Mehitable
- Gender: Feminine
- Language(s): English

Origin
- Word/name: Biblical Hebrew
- Meaning: "God rejoices"

Other names
- Nickname(s): Hitty, Mabel
- Related names: Mehetabel, Mehitabel

= Mehitable =

Mehitable is a feminine given name, a variant of the Old Testament name Mehetabel (meaning "God benefits").
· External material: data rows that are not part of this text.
Reaction sequence 43:
Step 1: Cob(II)yrinate a,c diamide <=> Adenosyl cobyrinate a,c diamide. 2 ATP + 2 Cob(II)yrinate a,c diamide + [Reduced NADPH---hemoprotein reductase] <=> 2 Triphosphate + 2 Adenosyl cobyrinate a,c diamide + [Oxidized NADPH---hemoprotein reductase] (R12184, EC 2.5.1.17). Catalysed by cob(I)alamin adenosyltransferase: JDY09_06490; cob(I)alamin adenosyltransferase: cobO (JDY09_07090).
Step 2: Adenosyl cobyrinate a,c diamide <=> Adenosyl cobyrinate hexaamide. Adenosyl cobyrinate a,c diamide + 4 L-Glutamine + 4 ATP + 4 H2O <=> Adenosyl cobyrinate hexaamide + 4 L-Glutamate + 4 Orthophosphate + 4 ADP (R05225, EC 6.3.5.10). Catalysed by adenosylcobyric acid synthase: JDY09_07045.
Step 3: Adenosyl cobyrinate hexaamide <=> Adenosyl cobinamide. ATP + Adenosyl cobyrinate hexaamide + (R)-1-Aminopropan-2-ol <=> ADP + Orthophosphate + Adenosyl cobinamide (R07302, EC 6.3.1.10). Catalysed by adenosylcobinamide-phosphate synthase: JDY09_07035.
Step 4: Adenosyl cobinamide <=> Adenosyl cobinamide phosphate. Reaction R05221 or R06558. No gene of this genome is placed on this step.
* Alternative to steps 3-4: Adenosyl cobyrinate hexaamide <=> Adenosyl cobinamide phosphate. Adenosyl cobyrinate hexaamide + D-1-Aminopropan-2-ol O-phosphate + ATP <=> Adenosyl cobinamide phosphate + ADP + Orthophosphate (R06529, EC 6.3.1.10). Catalysed by adenosylcobinamide-phosphate synthase: JDY09_07035.
Step 5: Adenosyl cobinamide phosphate <=> Adenosine-GDP-cobinamide. Reaction R05222. No gene of this genome is placed on this step.
Step 6: New starting compound: Dimethylbenzimidazole <=> N1-(5-Phospho-alpha-D-ribosyl)-5,6-dimethylbenzimidazole. Nicotinate D-ribonucleotide + Dimethylbenzimidazole <=> Nicotinate + N1-(5-Phospho-alpha-D-ribosyl)-5,6-dimethylbenzimidazole + H+ (R04148, EC 2.4.2.21). Catalysed by nicotinate-nucleotide--dimethylbenzimidazole phosphoribosyltransferase: cobT (JDY09_06995).
Step 7: N1-(5-Phospho-alpha-D-ribosyl)-5,6-dimethylbenzimidazole <=> alpha-Ribazole. Reaction R04594. No gene of this genome is placed on this step.
Step 8: Adenosine-GDP-cobinamide + alpha-Ribazole <=> Cobamide coenzyme. Cobamide coenzyme + GMP <=> Adenosine-GDP-cobinamide + alpha-Ribazole (R05223, EC 2.7.8.26). Catalysed by adenosylcobinamide-GDP ribazoletransferase: JDY09_06990.

Reaction sequence 44:
Step 1: UDP <=> dUDP. Reaction R02018 (JDY09_08870, JDY09_01560, JDY09_08425), as in step 7 of reaction sequence 7.
Step 2: dUDP <=> dUTP. Reaction R02331 (ndk), as in step 8 of reaction sequence 7.
Step 3: dUTP <=> dUMP. dUTP + H2O <=> dUMP + Diphosphate (R02100, EC 3.6.1.23). Catalysed by dUTP diphosphatase: dut (JDY09_05095).
Step 4: dUMP <=> dTMP. Reaction R02101 or R06613. No gene of this genome is placed on this step.
Step 5: dTMP <=> dTDP. ATP + dTMP <=> ADP + dTDP (R02094, EC 2.7.4.9). Catalysed by dTMP kinase: tmk (JDY09_08860).
Step 6: dTDP <=> dTTP. ATP + dTDP <=> ADP + dTTP (R02093, EC 2.7.4.6). Catalysed by nucleoside-diphosphate kinase: ndk.

Reaction sequence 45:
Step 1: L-Leucine <=> 4-Methyl-2-oxopentanoate. L-Leucine + 2-Oxoglutarate <=> 4-Methyl-2-oxopentanoate + L-Glutamate (R01090, EC 2.6.1.42). Catalysed by branched-chain amino acid aminotransferase: JDY09_04495, JDY09_09740.
Step 2: 4-Methyl-2-oxopentanoate + Enzyme N6-(lipoyl)lysine => [Dihydrolipoyllysine-residue (2-methylpropanoyl)transferase] S-(3-methylbutanoyl)dihydrolipoyllysine. Reaction R07601 then R07602. No gene of this genome is placed on this step.
Step 3: [Dihydrolipoyllysine-residue (2-methylpropanoyl)transferase] S-(3-methylbutanoyl)dihydrolipoyllysine <=> 3-Methylbutanoyl-CoA + Enzyme N6-(dihydrolipoyl)lysine. Reaction R04097. No gene of this genome is placed on this step.
Step 4: Enzyme N6-(dihydrolipoyl)lysine <=> Enzyme N6-(lipoyl)lysine. Reaction R07618 (lpdA), as in step 6 of reaction sequence 4.
Step 5: From the product of step 3: 3-Methylbutanoyl-CoA <=> 3-Methylcrotonyl-CoA. 3-Methylbutanoyl-CoA + FAD <=> 3-Methylcrotonyl-CoA + FADH2 (R04095, EC 1.3.8.7). Catalysed by acyl-CoA dehydrogenase: JDY09_07225, JDY09_08005, JDY09_08385.
Step 6: 3-Methylcrotonyl-CoA <=> 3-Methylglutaconyl-CoA. Reaction R04138. No gene of this genome is placed on this step.
Step 7: 3-Methylglutaconyl-CoA <=> (S)-3-Hydroxy-3-methylglutaryl-CoA. Reaction R02085. No gene of this genome is placed on this step.
Step 8: (S)-3-Hydroxy-3-methylglutaryl-CoA <=> Acetoacetate. (S)-3-Hydroxy-3-methylglutaryl-CoA <=> Acetyl-CoA + Acetoacetate (R01360, EC 4.1.3.4). Catalysed by hydroxymethylglutaryl-CoA lyase: JDY09_03420.

Reaction sequence 46:
Step 1: L-Valine <=> 3-Methyl-2-oxobutanoic acid. Reaction R01214 (JDY09_04495, JDY09_09740), as in step 5 of reaction sequence 2.
Step 2: 3-Methyl-2-oxobutanoic acid <=> 2-Dehydropantoate. 5,10-Methylenetetrahydrofolate + 3-Methyl-2-oxobutanoic acid + H2O <=> Tetrahydrofolate + 2-Dehydropantoate (R01226, EC 2.1.2.11). Catalysed by 3-methyl-2-oxobutanoate hydroxymethyltransferase: panB (JDY09_05945).
Step 3: 2-Dehydropantoate <=> (R)-Pantoate. Reaction R02472. No gene of this genome is placed on this step.
Step 4: New starting compound: L-Aspartate <=> beta-Alanine. L-Aspartate <=> beta-Alanine + CO2 (R00489, EC 4.1.1.11). Catalysed by aspartate 1-decarboxylase: JDY09_05940.
Step 5: (R)-Pantoate + beta-Alanine <=> Pantothenate. ATP + (R)-Pantoate + beta-Alanine <=> AMP + Diphosphate + Pantothenate (R02473, EC 6.3.2.1). Catalysed by pantoate--beta-alanine ligase: JDY09_05935.

Reaction sequence 47:
Step 1: Acetyl-CoA <=> Malonyl-CoA. ATP + Acetyl-CoA + HCO3- <=> ADP + Orthophosphate + Malonyl-CoA (R00742, EC 6.4.1.2). Catalysed by acetyl-CoA carboxylase biotin carboxyl carrier protein: JDY09_08415; acetyl-CoA/propionyl-CoA/long-chain acyl-CoA carboxylase, biotin carboxylase, biotin carboxyl carrier protein: accC (JDY09_09120).
Step 2: Malonyl-CoA <=> Malonyl-[acyl-carrier protein]. Malonyl-CoA + Acyl-carrier protein <=> CoA + Malonyl-[acyl-carrier protein] (R01626, EC 2.3.1.39). Catalysed by [acyl-carrier-protein] S-malonyltransferase: JDY09_07830.
Step 3: From the substrate of step 1: Acetyl-CoA <=> Acetyl-[acyl-carrier protein]. Reaction R01624. No gene of this genome is placed on this step.
Step 4: Acetyl-[acyl-carrier protein] + Malonyl-[acyl-carrier protein] <=> Acetoacetyl-[acp]. Acetyl-[acyl-carrier protein] + Malonyl-[acyl-carrier protein] <=> Acetoacetyl-[acp] + CO2 + Acyl-carrier protein (R04355, EC 2.3.1.179). Catalysed by 3-oxoacyl-[acyl-carrier-protein] synthase II: JDY09_07810.
* Alternative to steps 3-4: Acetyl-CoA + Malonyl-[acyl-carrier protein] <=> Acetoacetyl-[acp]. Acetyl-CoA + Malonyl-[acyl-carrier protein] <=> Acetoacetyl-[acp] + CoA + CO2 (R10707, EC 2.3.1.180). Catalysed by 3-oxoacyl-[acyl-carrier-protein] synthase III: JDY09_07825.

During the British colonial period, it was a name used in the New England colonies, as the Protestants took many of their children's names from the Old Testament.

==People==
- Mehitable Rowley, daughter-in-law to Samuel Fuller whose father, Edward Fuller was a Mayflower Pilgrim and signatory of the Mayflower Compact.
- Mehitable E. Woods (1813–1891), heroine of the American Civil War

==Other uses==
- "Mehitable Lamb", a short story by Mary Wilkins Freeman about a girl by this name.
- The alley cat "Mehitabel" of Don Marquis's fictional writings, Archy and Mehitabel.
- A doll named Mehitabel (Hitty) in Hitty, Her First Hundred Years (1930), the Newbery Medal-winning children's novel written by Rachel Field.
- A historical character named "Mehitabel Freeman" in the Mary Higgins Clark book Remember Me.